Jakarta, IDN Times - Fenomena sarjana nganggur belakangan membayangi Indonesia. Di kondisi saat ini, lumrah kita temukan lulusan sarjana yang beralih menjadi pengemudi ojek online, pekerja bangunan, bahkan petugas kebersihan untuk menyambung hidup.
Lantas, muncul pertanyaan, adakah korelasi antara naiknya angka pengangguran sarjana dan tidak relevannya antara pekerjaan dengan ilmu yang didapat di perguruan tinggi?
Kepala Pusat Studi Penelusuran dan Pengembangan Karir di Universitas Padjadjaran (2018-2024) Rosaria Mita Amalia, menegaskan pentingnya perubahan pola pikir para fresh graduate agar siap bersaing di dunia kerja.
Berdasarkan pengalaman dalam mengelola program karier mahasiswa dan alumni, ia melihat persiapan dunia kerja dari sudut pandang kampus tentu berbeda dengan sudut pandang mahasiswa.

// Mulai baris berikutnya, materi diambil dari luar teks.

Paper: PMC12463592
Source: Rummagene, which extracts columns of genes from supplementary tables. Genes are given as human symbols even where the study used another organism, and not in the table's order.

Column: Table1.xlsx-Table_S2-Table_S2_List_of_gene_signatures
Genes (11): ASCL2 AXIN2 CD44 CDX2 CLDN2 EPHB2 LGR5 OLFM4 RNF43 TEAD2 TGFBI

Column: Table1.xlsx-Table_S2-Unnamed_1
Genes (18): AHR ANXA1 ANXA10 AQP5 FSCN1 GSDMB GSDMD IL18 MDK MSLN MUC17 MUC5AC PDX1 REG4 RELB S100P TACSTD2 TFF2

Column: Table1.xlsx-Table_S2-Unnamed_2
Genes (57): ABHD4 ADAM9 AHNAK AK1 AKR1B10 ANXA1 ANXA3 AQP5 BMP8B BOK CAVIN3 CD55 CLIC3 CRIP2 CXCL16 DAPK1 DCXR ECM1 ELF3 EPS8L1 FOSL1 GJB3 GSN HES1 HES4 HSPB1 HYAL1 IL1RN ITGB4 KIFC3 LMNA MDK MSLN P2RY2 PDLIM7 PDZK1IP1 PHLDA2 PHLDA3 PLAUR PLCD3 PRSS22 PSCA RAB15 RHOD S100A11 S100A14 S100A16 S100A4 SERPINB5 SLC45A3 TACSTD2 TIMP2 TTC9 VAMP5 VNN1 VSIG1 WWC2

Column: Table1.xlsx-Table_S2-Unnamed_3
Genes (40): ABI3BP ANKRD31 APCDD1 ASCL2 ATOH8 AXIN2 CD44 CEMIP CLDN2 DAB2 DPEP1 DUOX2 EPHB3 FOXQ1 GDF15 GRAMD1A GRIN2B GRM8 ITGA9 KCND2 KLF7 LGR5 LGR6 MMP7 MSX2 NKD1 OPCML PLEKHA4 PMEPA1 RNF183 RNF43 SDC3 SHISA6 SLC4A8 SLC6A6 SOD3 TGFBI TMEM132C VWA2 ZNF503

Column: Table1.xlsx-Table_S2-Unnamed_4
Genes (59): ACHE ACY1 ACY3 AK1 ALDH3B1 ALDOB ANXA10 AQP5 ATOSB CDH3 CIDEC CTSE DUSP4 EPHA2 FIBCD1 FUOM GJB3 GJB5 GPD1 GPRC5A GPRIN1 HTR1D IL1RN KCP KLK10 KRT15 MROH6 MUC17 MUC5AC MYEOV MYRF MYRFL NAT8 NXF3 ONECUT3 PHLDA2 PI3 PLCXD1 PLLP PSCA REG4 RHOD S100P SDR16C5 SERPINB5 SIM2 SLC6A20 SLPI SULT1C2 TACSTD2 TFF1 TFF2 TM4SF4 TM6SF2 TMEM92 TNFRSF12A TNFSF15 TRIM29 VSIG1

Column: Table1.xlsx-Table_S2-Unnamed_5
Genes (50): ABCB1 ABCG2 APOBEC3A AQP7 AQP8 BMP3 C1orf115 CA4 CD177 CDKN2B CEACAM1 CEACAM7 CELA3B CLCA4 CLDN23 EMP1 GUCA2A GUCA2B H1-2 HSD17B2 HSD3B2 LIPC MEP1B MS4A12 MXI1 NAALADL1 PLAAT2 PRAP1 RAB6B RCAN1 RFK SECTM1 SLC17A1 SLC20A1 SLC30A10 SLC51A SLC51B SLC5A11 SLC6A19 SLC6A8 SLC9A3 SMPDL3A SULT1A2 TMEM171 TMEM37 TMIGD1 TRIM31 TRPM6 TRPV3 USP2

Column: Table1.xlsx-Table_S2-Unnamed_6
Genes (20): ADAM8 AMPD3 AREG C1orf116 C6orf141 CLDN7 DAPP1 FGFBP1 LAD1 LAMA3 LAMC2 MAOA MST1R PRSS22 SACK1A SDR16C5 SEMA4B SH2D3A TGFA TMEM45B

Column: Table1.xlsx-Table_S2-Unnamed_7
Genes (7): BAG3 HSP90AA1 HSPA1A HSPA6 HSPB1 HSPD1 HSPH1

Column: Table1.xlsx-Table_S3-Table_S3_List_of_gene_signatures_related_to_cell_motility
Genes (101): ABL1 ADGRA2 ADTRP AKT1 AMOT ANLN APOA1 ARHGAP5 ARSB CCBE1 CDH13 CDH5 CLEC14A CLN3 CORO1A CORO1B CRIPTO CXCL13 CYP1B1 DAAM2 DPP4 EDN2 EFNB2 EGR3 EMP2 EPHB4 FAP FAT2 FERMT1 FGF2 FSTL1 GIPC1 GPLD1 GPX1 GREM1 ID1 IRS2 ITGB1 KANK1 KANK2 KDR KIT KITLG KRT16 KRT2 LGALS8 LOXL2 LPXN LRG1 LTB4R2 MACIR MIA3 MMRN2 MYH9 NANOS1 NOS3 NR4A1 NRP1 PAXIP1 PIK3CA PIK3R3 PKN1 PKN2 PKN3 PLEKHG5 PLXND1 PPARD PRKX PROX1 PRSS3 PTK2B PTP4A3 PTPN11 PXN RAB13 RHOA ROBO1 ROCK1 S100A12 S100A2 S100A9 S100P SCARB1 SCG2 SLIT2 SMAD4 SNAI1 SNAI2 SOX18 SRF STARD13 STAT1 TESK1 TGFBR1 TNFSF12 VEGFA VHL VSTM4 WDPCP WNT5A ZEB2

Column: Table1.xlsx-Table_S3-Unnamed_1
Genes (149): AAMP ABL1 ADAM17 ADAM9 ADGRA2 AGT AKT1 AKT3 ANGPT1 ANGPT4 ANXA1 ANXA3 ARF6 ATOH8 ATP5F1A ATP5F1B BCAR1 BCAS3 BMP4 BMPR2 CALR CAPN7 CCBE1 CD40 CIB1 CLASP1 CLASP2 CRIPTO CTSH DOCK1 DOCK5 EDN1 EGF EMC10 ENPP2 EPB41L4B EPB41L5 ETS1 FGF1 FGF10 FGF16 FGF18 FGF2 FGF7 FGFBP1 FGFR1 FLT4 FOXC2 FOXP1 FUT1 GATA2 GATA3 GFUS GLIPR2 GPI GPLD1 GRN HAS2 HBEGF HDAC6 HDAC7 HDAC9 HIF1A HMGB1 HMOX1 HSPB1 HYAL1 IFNG INSL3 IQSEC1 IRS2 ITGA2 ITGA3 ITGB1BP1 ITGB3 JCAD JUN KDR LGMN MAP2K3 MAP3K3 MAP4K4 MAPK14 MAPRE2 MET MMP9 MTOR NFE2L2 NOS3 NRP1 NRP2 NUS1 P2RX4 PDCD6 PDGFB PDPK1 PFN1 PIK3C2A PIK3CB PIK3CD PIK3CG PLCG1 PLCG2 PLK2 PLPP3 PPM1F PRKCA PRKCE PRKD1 PRKD2 PROX1 PTGS2 PTK2 PTK2B RAB11A RAB25 RAC1 RHOB RHOJ RIN2 ROCK2 RRAS RREB1 RTN4 SASH1 SCARB1 SEMA5A SIRT1 SMOC2 SOX9 SP1 SPARC SRC SRPX2 STAT5A TACR1 TEK TGFB1 TGFB2 TGFBR2 THBS1 TMSB4X VEGFA VEGFC VIL1 WNT5A WNT7A ZC3H12A ZNF580

Column: Table1.xlsx-Table_S3-Unnamed_2
Genes (44): ADAM10 ADIPOR2 AFAP1L2 AKAP7 APP ATP6V0A4 ATP8B1 B4GALT1 BRCA1 CD160 CROCC CRYBG1 CX3CL1 DCBLD2 EFNA5 EPHB4 FLOT2 GAS1 GATA3 GHRL GSTM3 HSPB1 IL2RB IL2RG LYN LYPD3 MAL MDGA1 NCOA6 NTNG1 PCSK9 PKHD1 PLAUR RHCG RTN4RL1 SCUBE1 SHROOM2 SLC22A12 SLC2A4 SLC34A3 SRPX SULF2 THY1 TMEM8B

Column: Table1.xlsx-Table_S3-Unnamed_3
Genes (157): ABL1 ABL2 ALPK2 AMOT AMOTL1 AMOTL2 ANKFN1 ARF6 ARFGEF1 ARHGEF11 BCAS3 BRSK1 BRSK2 CAMSAP3 CCL19 CCL21 CCR7 CDC42 CDH5 CDK5RAP2 CENPA CLASP1 CORO7 CRB1 CRB2 CRK CRKL CRTAM CYP26B1 CYRIB CYTH1 CYTH3 DCTN1 DOCK2 DOCK7 DOCK8 DYNLT1 ENKD1 EPHB1 EZR FAM89B FAT1 FBF1 FBXW11 FERMT1 FEZ1 FGF10 FGF13 FLOT2 FOXF1 FOXJ1 FRMD4A FRMD4B FSCN1 GATA3 GBF1 GJA1 GOLPH3 GPSM1 GPSM2 GSK3B GSN HES1 HES5 HSP90AA1 HSP90AB1 HTT IFT20 IGF1R INSC ITGB1 JAM3 KANK1 KAT5 KIF20B KIF25 KIF26B KRIT1 LAMA1 LLGL1 LLGL2 MAD2L1 MAP1B MAP4 MAPRE1 MARK2 MCPH1 MISP MOS MPP7 MSN MYH9 MYO18A MYO9A NDC80 NDE1 NDEL1 NEK3 NHERF1 NSFL1C NUMA1 OPHN1 PAFAH1B1 PARD3 PARD3B PATJ PAX6 PHLDB2 PKD1 PKHD1 PLEKHG3 PLK1 PRICKLE1 PRKCI PRKCZ PTK2 PTK2B PTK7 RAB10 RAB11FIP2 RACK1 RAP1B RAP2A RHOA RICTOR RIPOR2 ROCK1 ROCK2 RUFY3 SAPCD2 SCRIB SDCCAG8 SH3BP1 SHH SHTN1 SIPA1 SIPA1L3 SLC9A6 SNX27 SPAG5 SPDL1 SPRY1 SPRY2 STK11 SYNE4 TCF15 TCIRG1 TRAF3IP2 TTC8 UBXN2B UST WDPCP WEE1 WNT5A WNT7A WWC1 ZW10

Column: Table1.xlsx-Table_S3-Unnamed_4
Genes (89): ABI1 ABI2 ABI3 ABLIM1 ABLIM2 ABLIM3 ACTR2 ACTR3 AJUBA AKIRIN1 ARFIP2 ARHGEF4 ARHGEF6 ARHGEF7 ARPC2 ARPIN ATP7A AUTS2 AVIL BIN3 BRK1 CAPZB CARMIL1 CARMIL2 CCDC88A CD44 CDC42 CDH13 CLRN1 CORO1B CORO1C CTTN CYFIP1 DMTN DNM2 ENPP2 EPHA2 FER FRMD7 FSCN1 GOLPH3 HRG HSP90AA1 ITGB1 KANK1 KIT MSTN MTOR MTSS2 MYO9B NCK1 NCK2 NCKAP1 NUP85 OCLN P2RY12 PARVB PDPN PIK3CA PIK3R1 PLCE1 PLEKHO1 PLXNB3 PTPRO RAC1 RAC2 RHOD RREB1 S1PR1 SH2B1 SLIT2 SNX1 SNX2 SPATA13 SPEF1 SRC SRGAP2 TWF1 TWF2 VAV2 VAV3 VCL VIL1 WAS WASF1 WASF2 WASF3 WHAMM WNT1

Column: Table1.xlsx-Table_S3-Unnamed_5
Genes (71): ABI2 ABI3 ABLIM1 ABLIM2 ABLIM3 ACTR2 ACTR3 AJUBA AKIRIN1 ARFIP2 ARHGEF4 ARHGEF6 ARHGEF7 ARPC2 ATP7A AUTS2 AVIL BIN3 BRK1 CAPZB CARMIL1 CARMIL2 CCDC88A CDC42 CDH13 CLRN1 CYFIP1 DMTN DNM2 EPHA2 FER FRMD7 FSCN1 GOLPH3 HRG HSP90AA1 ITGB1 KIT MSTN MTOR NCK1 NCK2 NCKAP1 NUP85 OCLN P2RY12 PARVB PIK3CA PIK3R1 PLCE1 PLXNB3 PTPRO RAC1 RAC2 RHOD S1PR1 SH2B1 SLIT2 SPATA13 SPEF1 SRGAP2 TWF1 TWF2 VAV2 VAV3 VCL WAS WASF2 WASF3 WHAMM WNT1

Column: Table1.xlsx-Table_S3-Unnamed_6
Genes (18): ABI1 ARHGEF7 ARPIN CD44 CORO1B CORO1C ENPP2 KANK1 MYO9B PDPN PLEKHO1 RREB1 SNX1 SNX2 SRC VIL1 WASF1 WASF2

Column: Table1.xlsx-Table_S3-Unnamed_7
Genes (44): ABI2 ACTR2 ACTR3 AP1AR ARF1 ARFIP1 ARFIP2 ARPC1A ARPC1B ARPC2 ARPC3 ARPC4 ARPC5 ARPC5L BRK1 CARMIL1 CARMIL2 CARMIL3 CORO1B CTNNA2 CYFIP1 DNAI3 FCHSD2 GMFB GMFG HIP1R IQGAP2 JMY MAGEL2 NCKAP1 PICK1 RNH1 TRIM27 WASF1 WASF2 WASF3 WASHC1 WASHC2A WASHC2C WASHC3 WASHC4 WASHC5 WHAMM WIPF3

Dari sinilah kesulitan fresh graduate saat mencari kerja berasal.
"Kita di dunia kampus tuh banyak banget ya, a b c d e, rupa-rupa, itu adalah sebenarnya laboratorium kehidupan. Kita bisa belajar kerja team, kita bisa belajar untuk kepemimpinan, etika kerja, dan lain hal sebagainya, itu bisa di kampus," ujar Amel, begitu ia biasa disapa, kepada IDN Times, Selasa (15/7/2025).
Peningkatan jumlah fresh graduate yang menganggur, menurut dia, juga dipengaruhi oleh perbedaan generasi pemegang kuasa lapangan pekerjaan saat ini dengan pencari pekerjaan itu sendiri.
"Sekarang, yang di korporasi, sebagai CEO itu kan rata-rata tuh kan generasi saya, lebih tua, gitu ya. Kami berhadapan punya team yang generasinya adalah gen z, ya. Mungkin kalau Anda saling kerja sama dengan teman-teman sendiri itu nggak masalah. Tapi, begitu kerja sama dengan generasi yang lebih tua, atau kami generasi yang lebih tua kerja sama dengan yang leibih muda, itu yang kemudian menjadi problem. Sehingga kemudian, ada apa ya, ekspektasi lah ya," ujar Amel.
"Jadi, bukan selalu harus kita yang ikutin Gen Z. Nah, itulah yang namanya adaptasi," lanjutnya.